Hungarian mosaicist and stained glass artist

Miksa Róth (26 December 1865 - 14 June 1944) was a Hungarian mosaicist and stained glass artist responsible for making mosaic and stained glass prominent art forms in Hungarian art. In part, Róth was inspired by the work of Pre-Raphaelite artists Edward Burne-Jones and William Morris.

Róth apprenticed at his father, Zsigmond Róth's leaded stained glass studio. Starting a business in 1885, he would make commissions for a number of buildings, largely in Budapest, including the Hungarian Parliament Building and the Buda Castle. Róth also received a number of commissions outside the country as well, for example the National Theatre of Mexico.

Róth started his first workshop in 1885, but he didn't become famous until ten years later when the Hungarian Millennial Exhibition took place in 1896. During that time, he was given the important task of creating stained-glass artworks for the Parliament building. The talent for working with glass was something Róth inherited from his family, who had been skilled in this art for many generations.

The young boy worked as an apprentice in his father's workshop, where he learned how to stain glass and make tempered glass. The first buildings he worked on were the Bobula Palace on Andrássy út and the Hall of Industry for the Millennial Exhibition. Unfortunately, these buildings were later destroyed during World War II.

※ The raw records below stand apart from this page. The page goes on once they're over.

Paper: PMC5646821
Source: Rummagene, which extracts columns of genes from supplementary tables. Genes are given as human symbols even where the study used another organism, and not in the table's order.

Column: pone.0186433.s004.xls-Sheet1-S1_Table_Primer_list_of_selected_DEGs_and_DEMs_in_RT-qPCR_verification_experiments
Caption: of selected DEGs and DEMs. Specific primers were designed with Beacon Designer 8.0 software (**S1 Table**)  Primer list of selected DEGs and DEMs in RT-qPCR verification experiments.(XLS)  Click here for additional data file
Genes (20): AANAT, ADRB1, APOA1, APOA4, APOB, CAMK2B, CUBN, CYP27B1, ENPP7, ID1, KAT6A, KMT2C, MAP4K3, NODAL, NOS2, NSDHL, PDE5A, PLA2G10, PLB1, ST6GALNAC5
Column: 12967_2024_5925_MOESM1_ESM.xlsx-Supplementary_Table_S7-Supplementary_Table_S7_Associations_of_gene_expression_with_the_Ankylosing_Spondylitis_in_the_replication_stage_UK_Biobank_cohort
Genes (548): AAGAB, AAMP, ABCB9, ABCC6, ACAP2, ACOT11, ACTA2, ADAMTS1, ADGRE1, ADGRE5, AGK, AIFM2, AK3, ALG11, ALG12, ANAPC16, ANKH, ANKRD12, ANKRD33B, AP5S1, APOBEC3B, ARHGAP44, ARHGEF10, ARL6IP4, ARMC9, ARPC4, ARPIN, ASCC1, ASCL2, ATMIN, ATP23, ATP2A1, ATP2B2, ATP5MG, ATP6V1B2, ATP8A2, ATPAF2, AURKC, AVIL, B3GAT3, B3GNT2, B4GALNT3, BACH2, BATF3, BBX, BEST3, BORCS5, BRD2, BRPF1, BRPF3, BTD, C16orf95, C1orf105, CAD, CAND2, CBX3, CCDC57, CCER2, CCR5, CCR9, CD300C, CD300E, CD3E, CDC25B, CDH23, CDH26, CDK14, CDK5R1, CEACAM4, CENPB, CENPM, CEP152, CEP295NL, CEP41, CERKL, CFAP36, CFDP1, CHCHD10, CHID1, CHML, CHST11, CLDND1, CLEC4G, CLIC5, CLN3, CLN5, CLTCL1, CMTM7, CNEP1R1, CNPY2, CNPY4, COBL, COG4, COMMD2, COQ10B, COQ8A, CORO1A, CORO2A, COX8A, CPA5, CREB3L3, CRELD2, CRTC3, CRY2, CSK, CSKMT, CSRNP2, CSTF3, CTH, CTPS1, CTSB, CUL3, CYB5B, CYP1B1, CYP2U1, CYYR1, DCBLD1, DCP2, DCT, DCTPP1, DDIAS, DDO, DDX10, DDX43, DENND3, DENND4C, DEPDC7, DHRS12, DHRS7, DNAAF11, DPEP2, DPM3, DPP3, DTX2, DUS2, EDEM3, EEF1AKMT3, EEFSEC, EEPD1, EFCAB13, EFNA5, EIF2B4, EIF3C, EIF3CL, EIF3E, EIF4G3, EIF6, ELAC2, ELOVL5, EML3, ENO1, ENSA, ENTPD1, EOMES, EPRS1, ESRP2, ETAA1, EVA1B, FAM193A, FAM20A, FAM53C, FASN, FAT2, FBXO41, FEM1B, FGD2, FKRP, FMNL2, FSD1L, FYCO1, GALNT6, GBP5, GCAT, GDAP1, GDPD3, GET1, GFPT1, GID4, GLG1, GLOD4, GNAI1, GOLPH3, GOT2, GPA33, GPBAR1, GPHRA, GPR18, GPR25, GRB10, GRB14, GRK3, GRN, GTPBP4, GZMM, H1-0, H1-4, HACE1, HADHB, HAS1, HCAR1, HEATR3, HERPUD1, HIBCH, HMGB2, HMGN1, HP1BP3, HPS5, IDH1, IDH2, IDI1, IDO2, IGSF22, IKBIP, IL18BP, IL1B, IL27, IL7, INCENP, INO80E, INPP5D, INTS5, IRAK2, ITGA3, ITGA4, ITGAE, JUN, KCNJ2, KCTD13, KCTD6, KDELR2, KIAA0040, KIAA0825, KIF21B, KIFAP3, KLF4, KLHL20, KLHL9, KLRC1, KLRC2, KLRC3, KLRC4, KLRF1, KLRK1, KMT5A, KRABD5, KRAS, KRTCAP2, KRTCAP3, L3MBTL3, LAMA5, LANCL1, LBHD1, LCA5L, LCMT2, LDLRAP1, LETMD1, LIG3, LNX1, LRRC14, LRRC8B, LRRN1, LRWD1, LSM8, LYPLAL1, LYSMD4, MAP3K12, MAPDA, MAPK14, MAPK3, MAPK8, MAPK9, MARCHF1, MARCHF6, MCC, MCRIP2, MEPCE, METTL1, MFAP1, MGAT3, MMP11, MMP24, MPI, MRGBP, MRGPRE, MRPS15, MTA2, MTERF4, MTHFS, MTX1, MYCBP2, MYH9, N4BP2L1, N4BP2L2, NAA40, NACAD, NBPF3, NDN, NDOR1, NDUFS2, NFE2L3, NGRN, NMUR1, NOAZFP, NOXRED1, NPEPPS, NPIPB6, NT5DC4, NTNG1, NUMA1, NUP133, NUP205, NXN, NYNRIN, OGFOD2, OMA1, OSBPL6, OTUD6B, PAN2, PAN3, PANK2, PARL, PASK, PCBP1, PDCD10, PDIA3, PDIA5, PDXK, PEBP1, PELI3, PFN2, PHB1, PHF20L1, PIK3CA, PILRB, PIP4P2, PITPNM2, PKP2, PLAC8L1, PLCB2, PLCL2, PLEKHF2, PLIN3, PM20D2, PMAIP1, PNKD, POFUT3, POLR2J, POM121, PPARGC1A, PPIF, PPM1G, PPP1CC, PPP1R16B, PPP2R5A, PROCR, PRPSAP2, PRX, PSAP, PSEN2, PSMB7, PSMD1, PTGDR, PTK2B, PTPRB, PWWP3A, PXK, PYHIN1, RAB30, RAB37, RAC2, RAD9A, RAPGEF1, RASA4B, RCL1, RCN3, RFC1, RFNG, RGS5, RHOD, RHOG, RIBC2, RNASEL, RNF24, ROM1, RORA, RPA3, RPS9, RSPH3, RTN1, RTN4RL1, RUNDC3A, RXFP2, SACK1A, SAMD14, SAMD15, SAP30, SAR1A, SARDH, SARS2, SATB2, SAXO5, SCAMP2, SCRN3, SENP6, SERF2, SERINC5, SF3B1, SGF29, SH2B1, SH3BP2, SHISA2, SLC10A7, SLC11A2, SLC15A4, SLC16A3, SLC1A3, SLC20A1, SLC25A1, SLC25A39, SLC26A8, SLC29A3, SLC33A2, SLC35C1, SLC35D2, SLC35E1, SLC35F6, SLC39A14, SLC3A2, SLC48A1, SLITRK5, SMAD2, SMC1B, SMIM12, SMYD2, SNED1, SNORC, SNPH, SNX17, SNX2, SNX30, SPACA6, SPHK1, SPIRE2, SPNS1, SPRED1, SPRED2, SRSF10, SRSF12, SSNA1, ST3GAL1, STAG3, STING1, STMP1, STRC, SULT1A1, SULT1A2, SYNGR3, TACR2, TAF1A, TATDN2, TBC1D10B, TBC1D31, TBKBP1, TCP11L1, TCTN3, TDRD12, TENM4, TES, TG, TGIF1, THOC1, TLE3, TM2D2, TMC4, TMCO1, TMEM141, TMEM143, TMEM80, TMOD1, TNFRSF13B, TOM1L2, TOMM40L, TP53BP2, TPK1, TRAM2, TRIM31, TRIM46, TRMT61B, TSFM, TSPAN31, TSPAN32, TSPEAR, TTC34, TTLL11, TTLL3, TUFM, TUT1, U2AF1, UBAC2, UBAP1L, UBE2Q1, ULK3, UNC45B, UPK3A, UPK3B, UPP1, UQCC3, UQCRC2, USP3, USP33, USP34, UTP14C, VCAN, VIPAS39, VPS53, WASF1, WDR27, WDR36, WDR37, WDR90, WEE1, WNT11, WRN, XXYLT1, YAE1, YBEY, ZBED4, ZC2HC1A, ZDHHC24, ZGRF1, ZKSCAN3, ZNF10, ZNF160, ZNF311, ZNF345, ZNF415, ZNF506, ZNF513, ZNF532, ZNF577, ZNF616, ZNF649, ZNF682, ZNF771, ZNF93, ZP3, ZSCAN18, ZSCAN29
Paper: PMC4665621
Gene lists read by software from the paper's tables and supplementary files (Rummagene). Names were converted to human gene symbols, whatever the organism studied; row order is not kept.

Column: v1.xml-Table_1-Gene_Array_ID
Genes (7): MAB21L3, DIO2, C7, PLEKHM1, TWF1, C2, C3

Róth designed the Art Nouveau stained glass windows of the Kazinczy Street Synagogue.

== Early life ==
Miksa Róth was born in Pest in 1865. Both his father and grandfather were glassworkers, and Miksa followed in their footsteps. To enhance his skills, he traveled to different countries on a study tour to learn from renowned glass masters. At the age of 20, he began working independently while also collaborating with famous artists from various fields. In recognition of his talent, he was honored by the Emperor and King and became a Royal Court artist. In 1911, he established his own studio at Nefelejcs Street 26, which is now the Memorial House where he and his family resided.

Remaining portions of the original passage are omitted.